Spin fluctuations away from (pi,0) in the superconducting phase of molecular-intercalated FeSe

TL;DR

This study investigates magnetic fluctuations in a molecular-intercalated FeSe superconductor, revealing a unique wave vector for magnetic scattering that differs from typical iron-based superconductors, and observes a resonance below Tc.

Contribution

It provides the first inelastic neutron scattering measurements of magnetic fluctuations in this specific molecular-intercalated FeSe superconductor, highlighting a different magnetic fluctuation wave vector.

Findings

Magnetic scattering peaks at Q ~ 1.4 Å^{-1}, not at (pi,0)

Magnetic resonance appears below Tc at energies around 5kB Tc

Magnetic fluctuations are close to (pi, pi/2) wave vector

Abstract

Magnetic fluctuations in the molecular-intercalated FeSe superconductor Li{x}(ND2){y}(ND3){1-y}Fe2Se2 (Tc = 43K) have been measured by inelastic neutron scattering from a powder sample.

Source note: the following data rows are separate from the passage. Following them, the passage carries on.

L13_leader regulon
Streptococcus mitis B6, RegPrecise 3

Biological process: Ribosome biogenesis
Regulator family: RF00555
Regulog: L13_leader - Streptococcaceae
Regulator type: RNA regulatory element
Size: 2 genes in 1 operons
Method: comparative genomics reconstruction; positions are relative to the first gene's start codon

Regulated operons:
Operon rplM-rpsI
  Element: CGGTATTGTTTACCC... at -108 (score 56)
  rplM (smi_1797): LSU ribosomal protein L13p (L13Ae)
  rpsI (smi_1796): SSU ribosomal protein S9p (S16e)
One subsystem of Ecoli-GEM, a genome-scale metabolic model of Escherichia coli str. K-12 substr. MG1655: 20 reactions and 26 genes.

1. Aspartate-semialdehyde dehydrogenase, EC 1.2.1.11
   L-Aspartate 4-semialdehyde + NADP+ + Phosphate <-> 4-Phospho-L-aspartate + H+ + NADPH  (cytosol)
   Genes: asd
   Rhea 24285, 24284; KEGG R02291; MetaNetX MNXR96039

2. Aspartate kinase, EC 2.7.2.4
   L-Aspartate + ATP <-> 4-Phospho-L-aspartate + ADP  (cytosol)
   Genes: thrA or metL or lysC
   Rhea 23779, 23777; KEGG R00480; MetaNetX MNXR96085

3. L-allo-threonine dehydrogenase, EC 1.1.1.381
   L-Allo-threonine + NADP+ <-> L-2-Amino-3-oxobutanoate + H+ + NADPH  (cytosol)
   Genes: ydfG
   Rhea 30057, 30058; KEGG R10851; MetaNetX MNXR96121

4. L-2-amino-3-oxobutanoate decarboxylation (spontaneous), EC 1.1.1.381
   L-2-Amino-3-oxobutanoate + H+ -> Aminoacetone + CO2  (cytosol)
   Genes: spontaneous
   Rhea 25654, 25655; KEGG R03758; MetaNetX MNXR95851

5. Aminopropanol dehydrogenase reversible, EC 2.3.1.37, 1.1.1.75
   Aminoacetone + H+ + NADH <-> 1-Aminopropan-2-ol + NAD+  (cytosol)
   Genes: gldA
   Rhea 16520, 16519; KEGG R03759; MetaNetX MNXR95894

6. Dihydrodipicolinate synthase
   L-Aspartate 4-semialdehyde + Pyruvate -> 2,3-Dihydrodipicolinate + 2 H2O + H+  (cytosol)
   Genes: dapA
   Rhea 14846, 14848; MetaNetX MNXR125801

7. Dihydrodipicolinate reductase (NADPH), EC 1.3.1.26
   2,3-Dihydrodipicolinate + H+ + NADPH -> NADP+ + 2,3,4,5-Tetrahydrodipicolinate  (cytosol)
   Genes: dapB
   MetaNetX MNXR134418

8. Tetrahydrodipicolinate succinylase, EC 2.3.1.117
   H2O + Succinyl-CoA + 2,3,4,5-Tetrahydrodipicolinate -> CoA + N-Succinyl-2-L-amino-6-oxoheptanedioate  (cytosol)
   Genes: dapD
   Rhea 17325, 17327; KEGG R04365; MetaNetX MNXR104806

9. Succinyldiaminopimelate transaminase, EC 2.6.1.17
   2-Oxoglutarate + N-Succinyl-LL-2,6-diaminoheptanedioate <-> L-Glutamate + N-Succinyl-2-L-amino-6-oxoheptanedioate  (cytosol)
   Genes: argD or puuE or astC or gabT or serC
   Rhea 11960, 11961; KEGG R04475; MetaNetX MNXR104301

10. Homoserine dehydrogenase (NADPH), EC 1.1.1.3
   L-Aspartate 4-semialdehyde + H+ + NADPH -> L-Homoserine + NADP+  (cytosol)
   Genes: metL or thrA
   Rhea 15761, 15764; KEGG R01775; MetaNetX MNXR100734

11. Homoserine kinase, EC 2.7.1.39
   ATP + L-Homoserine -> ADP + H+ + O-Phospho-L-homoserine  (cytosol)
   Genes: thrB
   Rhea 13985, 13987; KEGG R01771; MetaNetX MNXR100737

12. Threonine synthase, EC 4.2.3.1
   H2O + O-Phospho-L-homoserine -> Phosphate + L-Threonine  (cytosol)
   Genes: thrC
   Rhea 10842, 10841; KEGG R01466; MetaNetX MNXR104846

13. Threonine aldolase, EC 4.1.2.5, 4.1.2.48
   L-Threonine -> Acetaldehyde + Glycine  (cytosol)
   Genes: glyA or ltaE
   Rhea 19625, 19626; KEGG R00751; MetaNetX MNXR104833

14. Phospho-L-threonine phosphatase (periplasmic), EC 3.1.3
   H2O + L-Threonine O-3-phosphate -> Phosphate + L-Threonine  (periplasm)
   Genes: aphA or phoA
   Rhea 30582, 30580; MetaNetX MNXR103332

15. Succinyl-diaminopimelate desuccinylase, EC 3.5.1.18
   H2O + N-Succinyl-LL-2,6-diaminoheptanedioate -> LL-2,6-Diaminoheptanedioate + Succinate  (cytosol)
   Genes: dapE
   Rhea 22611, 22608; KEGG R02734; MetaNetX MNXR104300

16. Diaminopimelate epimerase, EC 5.1.1.7
   LL-2,6-Diaminoheptanedioate <-> Meso-2,6-Diaminoheptanedioate  (cytosol)
   Genes: dapF
   Rhea 15396, 15395; KEGG R02735; MetaNetX MNXR97143

17. Diaminopimelate decarboxylase, EC 4.1.1.20
   Meso-2,6-Diaminoheptanedioate + H+ -> CO2 + L-Lysine  (cytosol)
   Genes: lysA
   Rhea 15101, 15104; KEGG R00451; MetaNetX MNXR97141

18. Lysine 2,3-aminomutase, EC 5.4.3.2
   L-Lysine <-> (3S)-3,6-Diaminohexanoate  (cytosol)
   Genes: epmB
   Rhea 19177, 19180; KEGG R00461; MetaNetX MNXR101254

19. Lysine decarboxylase, EC 4.1.1.18
   H+ + L-Lysine -> 1,5-Diaminopentane + CO2  (cytosol)
   Genes: ldcC or cadA
   Rhea 22353, 22354; KEGG R00462; MetaNetX MNXR101256

20. L-allo-Threonine Aldolase
   L-Allo-threonine -> Acetaldehyde + Glycine  (cytosol)
   Genes: glyA or ltaE

Genes: gldA, asd, thrA, metL, lysC, ydfG, lysA, dapF, dapB, dapA, thrB, epmB, ldcC, cadA, aphA, phoA, dapE, argD, puuE, astC, gabT, serC, dapD, glyA, ltaE, thrC

Subsystem: Threonine and Lysine Metabolism
Adenine phosphoribosyltransferase 1 (APT1, YML022W, UniProt P49435); also called APRT 1

Organism: Saccharomyces cerevisiae S288C
EC: 2.4.2.7
Location: Cytoplasm. Nucleus
General function: Involved in adenine phosphoribosyltransferase activity
Specific function: Catalyzes a salvage reaction resulting in the formation of AMP, that is energically less costly than de novo synthesis

Pathways
Purine metabolism (ec00230)

Reactions
Phosphoribosyl pyrophosphate + Adenine => Adenosine monophosphate + Pyrophosphate

Metabolites
Adenosine monophosphate; Pyrophosphate; Phosphoribosyl pyrophosphate; Adenine

Gene Ontology
Component: intracellular part; cytoplasm; cell part
Function: transferase activity, transferring pentosyl groups; catalytic activity; transferase activity; transferase activity, transferring glycosyl groups; adenine phosphoribosyltransferase activity
Process: nucleobase, nucleoside, nucleotide and nucleic acid metabolic process; nucleobase, nucleoside and nucleotide metabolic process; cellular metabolic process; cellular aromatic compound metabolic process; nucleobase metabolic process; nucleoside metabolic process; purine base metabolic process; purine base biosynthetic process; metabolic process; purine base salvage; adenine salvage; nitrogen compound metabolic process; cellular nitrogen compound metabolic process

References
PMID 7642142, PMID 9169872, PMID 17322287, PMID 9357956, PMID 9864350, PMID 14562095, PMID 14562106, PMID 18407956, PMID 11535055
Effects on cell and tissue processes:
- [[Plasticizers co-treated with the compound co-treated with Linuron co-treated with enzacamene co-treated with octylmethoxycinnamate co-treated with Dichlorodiphenyl Dichloroethylene co-treated with butylparaben co-treated with Acetaminophen] affects ovarian follicle development] which results in decreased antral ovarian follicle growth, in Ovarian Follicle (PMID 34383603)
- [[Plasticizers co-treated with the compound co-treated with Linuron co-treated with enzacamene co-treated with octylmethoxycinnamate co-treated with Dichlorodiphenyl Dichloroethylene co-treated with butylparaben co-treated with Acetaminophen] affects estrous cycle] which results in decreased diestrus, in Ovary (PMID 34383603)
- [Plasticizers co-treated with the compound co-treated with Linuron co-treated with enzacamene co-treated with octylmethoxycinnamate co-treated with Dichlorodiphenyl Dichloroethylene co-treated with butylparaben co-treated with Acetaminophen] affects estrous cycle, in Ovary (PMID 34383603)
- [[Plasticizers co-treated with the compound co-treated with Linuron co-treated with enzacamene co-treated with octylmethoxycinnamate co-treated with Dichlorodiphenyl Dichloroethylene co-treated with butylparaben co-treated with Acetaminophen] affects estrous cycle] which results in decreased proestrus, in Ovary (PMID 34383603)
- [[Plasticizers co-treated with the compound co-treated with Linuron co-treated with enzacamene co-treated with octylmethoxycinnamate co-treated with Dichlorodiphenyl Dichloroethylene co-treated with butylparaben co-treated with Acetaminophen] affects estrous cycle] which results in increased estrus, in Ovary (PMID 34383603)
- [[Plasticizers co-treated with the compound co-treated with Linuron co-treated with enzacamene co-treated with octylmethoxycinnamate co-treated with Dichlorodiphenyl Dichloroethylene co-treated with butylparaben co-treated with Acetaminophen] affects ovarian follicle development] which results in increased female germ-line cyst formation, in Ovarian Follicle (PMID 34383603)
- [[Plasticizers co-treated with the compound co-treated with Linuron co-treated with enzacamene co-treated with octylmethoxycinnamate co-treated with Dichlorodiphenyl Dichloroethylene co-treated with butylparaben co-treated with Acetaminophen] affects ovarian follicle development] which results in increased germ cell development, in Ovarian Follicle (PMID 34383603)
- [Plasticizers co-treated with the compound co-treated with Linuron co-treated with enzacamene co-treated with octylmethoxycinnamate co-treated with Dichlorodiphenyl Dichloroethylene co-treated with butylparaben co-treated with Acetaminophen] affects H3K27me3 modified histone binding, in Chromatin (PMID 34383603)
- [[Plasticizers co-treated with the compound co-treated with Linuron co-treated with enzacamene co-treated with octylmethoxycinnamate co-treated with Dichlorodiphenyl Dichloroethylene co-treated with butylparaben co-treated with Acetaminophen] affects H3K27me3 modified histone binding] which affects the expression of CRH mRNA, in Chromatin (PMID 34383603)
- [[Plasticizers co-treated with the compound co-treated with Linuron co-treated with enzacamene co-treated with octylmethoxycinnamate co-treated with Dichlorodiphenyl Dichloroethylene co-treated with butylparaben co-treated with Acetaminophen] affects H3K27me3 modified histone binding] which results in decreased expression of KISS1 mRNA, in Chromatin (PMID 34383603)
- [[Plasticizers co-treated with the compound co-treated with Linuron co-treated with enzacamene co-treated with octylmethoxycinnamate co-treated with Dichlorodiphenyl Dichloroethylene co-treated with butylparaben co-treated with Acetaminophen] affects H3K27me3 modified histone binding] which results in decreased expression of NR3C1 mRNA, in Chromatin (PMID 34383603)
- [[Plasticizers co-treated with the compound co-treated with Linuron co-treated with enzacamene co-treated with octylmethoxycinnamate co-treated with Dichlorodiphenyl Dichloroethylene co-treated with butylparaben co-treated with Acetaminophen] affects H3K27me3 modified histone binding] which results in decreased expression of TH mRNA, in Chromatin (PMID 34383603)
- [Plasticizers co-treated with the compound co-treated with Linuron co-treated with enzacamene co-treated with octylmethoxycinnamate co-treated with Dichlorodiphenyl Dichloroethylene co-treated with butylparaben co-treated with Acetaminophen] affects histone H3-K27 trimethylation, in Chromatin (PMID 34383603)
- [Plasticizers co-treated with the compound co-treated with Linuron co-treated with enzacamene co-treated with octylmethoxycinnamate co-treated with Dichlorodiphenyl Dichloroethylene co-treated with butylparaben co-treated with Acetaminophen] affects histone H3-K4 trimethylation, in Chromatin (PMID 34383603)
- [Plasticizers co-treated with the compound co-treated with Linuron co-treated with enzacamene co-treated with octylmethoxycinnamate co-treated with Dichlorodiphenyl Dichloroethylene co-treated with butylparaben co-treated with Acetaminophen] affects histone H3-K9 acetylation, in Chromatin (PMID 34383603)
- [Plasticizers co-treated with the compound co-treated with Linuron co-treated with enzacamene co-treated with octylmethoxycinnamate co-treated with Dichlorodiphenyl Dichloroethylene co-treated with butylparaben co-treated with Acetaminophen] affects lysine-acetylated histone binding, in Chromatin (PMID 34383603)
- [[Plasticizers co-treated with the compound co-treated with Linuron co-treated with enzacamene co-treated with octylmethoxycinnamate co-treated with Dichlorodiphenyl Dichloroethylene co-treated with butylparaben co-treated with Acetaminophen] affects lysine-acetylated histone binding] which results in decreased expression of ESR1 mRNA, in Chromatin (PMID 34383603)
- [[Plasticizers co-treated with the compound co-treated with Linuron co-treated with enzacamene co-treated with octylmethoxycinnamate co-treated with Dichlorodiphenyl Dichloroethylene co-treated with butylparaben co-treated with Acetaminophen] affects lysine-acetylated histone binding] which results in decreased expression of NR3C1 mRNA, in Chromatin (PMID 34383603)
- [Plasticizers co-treated with the compound co-treated with Linuron co-treated with enzacamene co-treated with octylmethoxycinnamate co-treated with Dichlorodiphenyl Dichloroethylene co-treated with butylparaben co-treated with Acetaminophen] affects maternal behavior (PMID 34383603)
- [Plasticizers co-treated with the compound co-treated with Linuron co-treated with enzacamene co-treated with octylmethoxycinnamate co-treated with Dichlorodiphenyl Dichloroethylene co-treated with butylparaben co-treated with Acetaminophen] affects methylated histone binding, in Chromatin (PMID 34383603)
- [[Plasticizers co-treated with the compound co-treated with Linuron co-treated with enzacamene co-treated with octylmethoxycinnamate co-treated with Dichlorodiphenyl Dichloroethylene co-treated with butylparaben co-treated with Acetaminophen] affects methylated histone binding] which affects the expression of POMC mRNA, in Chromatin (PMID 34383603)
- [[Plasticizers co-treated with the compound co-treated with Linuron co-treated with enzacamene co-treated with octylmethoxycinnamate co-treated with Dichlorodiphenyl Dichloroethylene co-treated with butylparaben co-treated with Acetaminophen] affects methylated histone binding] which results in decreased expression of NR3C1 mRNA, in Chromatin (PMID 34383603)
- [[Plasticizers co-treated with the compound co-treated with Linuron co-treated with enzacamene co-treated with octylmethoxycinnamate co-treated with Dichlorodiphenyl Dichloroethylene co-treated with butylparaben co-treated with Acetaminophen] affects methylated histone binding] which results in decreased expression of OXT mRNA, in Chromatin (PMID 34383603)
- [[Plasticizers co-treated with the compound co-treated with Linuron co-treated with enzacamene co-treated with octylmethoxycinnamate co-treated with Dichlorodiphenyl Dichloroethylene co-treated with butylparaben co-treated with Acetaminophen] affects methylated histone binding] which results in decreased expression of TH mRNA, in Chromatin (PMID 34383603)
- [[Plasticizers co-treated with the compound co-treated with Linuron co-treated with enzacamene co-treated with octylmethoxycinnamate co-treated with Dichlorodiphenyl Dichloroethylene co-treated with butylparaben co-treated with Acetaminophen] affects ovarian follicle development] which results in increased ovarian follicle atresia, in Ovarian Follicle (PMID 34383603)
- [Plasticizers co-treated with the compound co-treated with Linuron co-treated with enzacamene co-treated with octylmethoxycinnamate co-treated with Dichlorodiphenyl Dichloroethylene co-treated with butylparaben co-treated with Acetaminophen] affects ovarian follicle development, in Ovarian Follicle (PMID 34383603)
MNXR102016: Norepinephrine Sulfotransferase

Reaction: adenosine 3',5'-bisphosphate (MNXM1103458) + (R)-noradrenaline 4'-O-sulfate (MNXM12967) + H(+) (MNXM1) = 3'-phosphoadenylyl sulfate (MNXM1104555) + (R)-noradrenaline (MNXM31869)
Mass and charge balanced.
Compounds:
- adenosine 3',5'-bisphosphate (MNXM1103458; chebi:58343), C10H11N5O10P2, charge -4, SMILES NC1=NC=NC2=C1N=CN2[C@@H]1O[C@H](COP(=O)([O-])[O-])[C@@H](OP(=O)([O-])[O-])[C@H]1O
- (R)-noradrenaline 4'-O-sulfate (MNXM12967; chebi:233044), C8H11NO6S, charge 0, SMILES [NH3+]C[C@H](O)C1=CC(O)=C(OS(=O)(=O)[O-])C=C1
- H(+) (MNXM1; mnx:PROTON), H, charge 1, SMILES [H+]
- 3'-phosphoadenylyl sulfate (MNXM1104555; chebi:58339), C10H11N5O13P2S, charge -4, SMILES NC1=NC=NC2=C1N=CN2[C@@H]1O[C@H](COP(=O)([O-])OS(=O)(=O)[O-])[C@@H](OP(=O)([O-])[O-])[C@H]1O
- (R)-noradrenaline (MNXM31869; chebi:72587), C8H12NO3, charge 1, SMILES [NH3+]C[C@H](O)C1=CC=C(O)C(O)=C1

The same reaction in each source database:
- BiGG NRPPHRSULT (Norepinephrine Sulfotransferase): H+ + Adenosine 3',5'-bisphosphate + Sulfate derivative of norepinephrine = 3'-Phosphoadenylyl sulfate + Norepinephrine
- Rhea 83351: (R)-noradrenaline + 3'-phosphoadenylyl sulfate = (R)-noradrenaline 4'-O-sulfate + adenosine 3',5'-bisphosphate + H(+)
- VMH NRPPHRSULT: Phosphoadenosine phosphosulfate + Norepinephrine => h + adenosine 3,5-bismonophosphate(4-) + Sulfate derivative of norepinephrine
MNXR197993: acetylajmaline esterase

Reaction: 17-O-acetylajmaline (MNXM1371714) + H2O (WATER) = H(+) (MNXM1) + acetate (MNXM26) + Ajmaline (MNXM733616)
Mass and charge balanced.
Compounds:
- 17-O-acetylajmaline (MNXM1371714; metacycM:CPD-8898), C22H28N2O3, charge 0, SMILES CC[C@@H]1[C@@H](O)N2[C@H]3CC45C6=CC=CC=C6N(C)[C@H]4[C@@H]2C[C@H]1C3[C@H]5OC(C)=O
- H2O (WATER; mnx:WATER), H2O, charge 0, SMILES [H]O[H]
- H(+) (MNXM1; mnx:PROTON), H, charge 1, SMILES [H+]
- acetate (MNXM26; chebi:30089), C2H3O2, charge -1, SMILES CC(=O)[O-]
- Ajmaline (MNXM733616; seedM:cpd03951), C20H26N2O2, charge 0, SMILES CC[C@@H]1[C@@H](O)N2[C@H]3C[C@@]45C6=CC=CC=C6N(C)[C@H]4[C@@H]2C[C@H]1C3[C@H]5O
EC numbers: 3.1.1.80 (acetylajmaline esterase)

The same reaction in each source database:
- MetaCyc RXN-8222: 17-O-acetylajmaline + H2O => ajmaline + acetate + H+
Equation: D-fructose(out) + N(pros)-phospho-L-histidyl-[protein] = D-fructose 1-phosphate(in) + L-histidyl-[protein]
Left side:
- D-fructose [D-fructofuranose] (outside): CHEBI:37721; formula C6H12O6, charge 0; SMILES OC[C@H]1OC(O)(CO)[C@@H](O)[C@@H]1O
- N(pros)-phospho-L-histidyl-[protein]: GENERIC:9746; reactive part N(pros)-phospho-L-histidine residue (CHEBI:64837)
Right side:
- D-fructose 1-phosphate [D-fructofuranose 1-phosphate(2−)] (inside): CHEBI:58674; formula C6H11O9P, charge -2; SMILES O=P([O-])([O-])OCC1(O)O[C@H](CO)[C@@H](O)[C@@H]1O
- L-histidyl-[protein]: GENERIC:9745; reactive part L-histidine residue (CHEBI:29979)
Reaction SMILES (left to right): OC[C@H]1OC(O)(CO)[C@@H](O)[C@@H]1O.*N[C@@H](CC1=CN=CN1P(=O)([O-])[O-])C(*)=O>>O=P([O-])([O-])OCC1(O)O[C@H](CO)[C@@H](O)[C@@H]1O.*N[C@@H](CC1=CNC=N1)C(*)=O
Status: approved, transport across a membrane, chemically balanced.

Enzymes curated in Swiss-Prot (25 proteins, 12 organisms):
- Bacillus subtilis (strain 168): levE (P26380; experimental; PMID:9033408); fruA (P71012; by similarity)
- Escherichia coli (strain K12): fruA (P20966; experimental; PMID:8626640, PMID:3510127); frvB (P32154; by similarity); ptsA (P32670; by similarity); frwD (P32676; by similarity); fryB (P69808; by similarity); frwB (P69816; by similarity); fryA (P77439; by similarity)
- Escherichia coli O157:H7: fryB (P69810; by similarity); frwB (P69818; by similarity); fryA (Q8XBQ8; by similarity)
- Escherichia coli O6:H1 (strain CFT073 / ATCC 700928 / UPEC): fryB (P69809; by similarity); frwB (P69817; by similarity); fryA (Q8FFD8; by similarity)
- Haemophilus influenzae (strain ATCC 51907 / DSM 11121 / KW20 / Rd): fruA (P44714; by similarity)
- Haloferax volcanii (strain ATCC 29605 / DSM 3757 / JCM 8879 / NBRC 14742 / NCIMB 2012 / VKM B-1768 / DS2) (Halobacterium volcanii): ptfB (D4GYE1; by similarity)
- Mycoplasmoides genitalium (strain ATCC 33530 / DSM 19775 / NCTC 10195 / G37) (Mycoplasma genitalium): fruA (P47308; by similarity)
- Mycoplasmoides pneumoniae (strain ATCC 29342 / M129 / Subtype 1) (Mycoplasma pneumoniae): fruA (P75039; by similarity)
- Rhodobacter capsulatus (Rhodopseudomonas capsulata): fruA (P23387; by similarity)
- Shigella flexneri: frwB (P69819; by similarity); fryB (Q821A9; by similarity); fryA (Q83QP3; by similarity)
- Vibrio cholerae serotype O1 (strain ATCC 39315 / El Tor Inaba N16961): fruA (Q9KM72; by similarity)
- Xanthomonas campestris pv. campestris (strain ATCC 33913 / DSM 3586 / NCPPB 528 / LMG 568 / P 25): fruA (P23355; by similarity)

Literature: PMID:3510127, PMID:2546043, PMID:1361062, PMID:7006754

Enzyme classification: EC 2.7.1.202, protein-N(pi)-phosphohistidine--D-fructose phosphotransferase
Cross-references: MetaCyc RXN-15151; EcoCyc TRANS-RXN-158; EcoCyc TRANS-RXN0-582; KEGG R03232
Rhea entry RHEA:49252.
Curated model of A. baumannii AYE (BioModels MODEL2406250007): THR transport
Organism: Acinetobacter baumannii AYE
2 reactions.

1. L-threonine transport via ABC system (THRabc)
   ATP [cytosol] + H2O [cytosol] + L-Threonine [extracellular space] -> ADP [cytosol] + H+ [cytosol] + Phosphate [cytosol] + L-Threonine [cytosol]
   MetaNetX MNXR104849

2. L threonine reversible transport via proton symport (THRt2r)
   H+ [extracellular space] + L-Threonine [extracellular space] -> H+ [cytosol] + L-Threonine [cytosol]
   Rhea 28886, 28885; MetaNetX MNXR104850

The strongest magnetic scattering is observed at a wave vector Q ~ 1.4 A^{-1}, which is not consistent with the (pi,0) nesting wave vector that characterizes magnetic fluctuations in several other iron-based superconductors, but is close to the (pi, pi/2) position found for A{x}Fe{2-y}Se2 systems. At the energies probed (~ 5kB Tc), the magnetic scattering increases in intensity with decreasing temperature below Tc, consistent with the superconductivity-induced magnetic resonance found in other iron-based superconductors.